* **AIM OF THE TASK**
Please copy every line from the following entries in which the word "triphosphate" appears.

Saved data entries
MetaCyc:D-galactose detoxification in an organism or community that the file does not name
Subsystem of Model Exported from COBRA Toolbox (emilpaulitz/PCM), a genome-scale metabolic model of an organism or community that the file does not name. It holds 3 reactions and 7 genes.

reaction | equation | compartment | EC | gene rule | PMID
UGE_h: UDPG epimerase | UDP-Glucose <=> UDP-alpha-D-galactose | chloroplast | 5.1.3.2 | LOC116261979 | -
R00502: UTP:alpha-D-galactose-1-phosphate uridylyltransferase | Uridine triphosphate + alpha-D-Galactose 1-phosphate <=> Diphosphate, Pyrophosphate + UDP-alpha-D-galactose + H+, proton | chloroplast | 2.7.7.10, 2.7.7.64 | Potri.002G077400 or Potri.005G183200 or Potri.019G034400 or Potri.006G233200 | -
R01092: ATP:alpha-D-galactose 1-phosphotransferase | Adenosine 5-triphosphate + H+, proton + alpha-D-Galactose <=> Adenosine 5-diphosphate + alpha-D-Galactose 1-phosphate | chloroplast | 2.7.1.6 | Potri.008G102800 or Potri.010G148100 | -

Genes: LOC116261979, Potri.008G102800, Potri.010G148100, Potri.002G077400, Potri.005G183200, Potri.019G034400, Potri.006G233200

* **WRITTEN SOLUTION**
R00502: UTP:alpha-D-galactose-1-phosphate uridylyltransferase | Uridine triphosphate + alpha-D-Galactose 1-phosphate <=> Diphosphate, Pyrophosphate + UDP-alpha-D-galactose + H+, proton | chloroplast | 2.7.7.10, 2.7.7.64 | Potri.002G077400 or Potri.005G183200 or Potri.019G034400 or Potri.006G233200 | -
R01092: ATP:alpha-D-galactose 1-phosphotransferase | Adenosine 5-triphosphate + H+, proton + alpha-D-Galactose <=> Adenosine 5-diphosphate + alpha-D-Galactose 1-phosphate | chloroplast | 2.7.1.6 | Potri.008G102800 or Potri.010G148100 | -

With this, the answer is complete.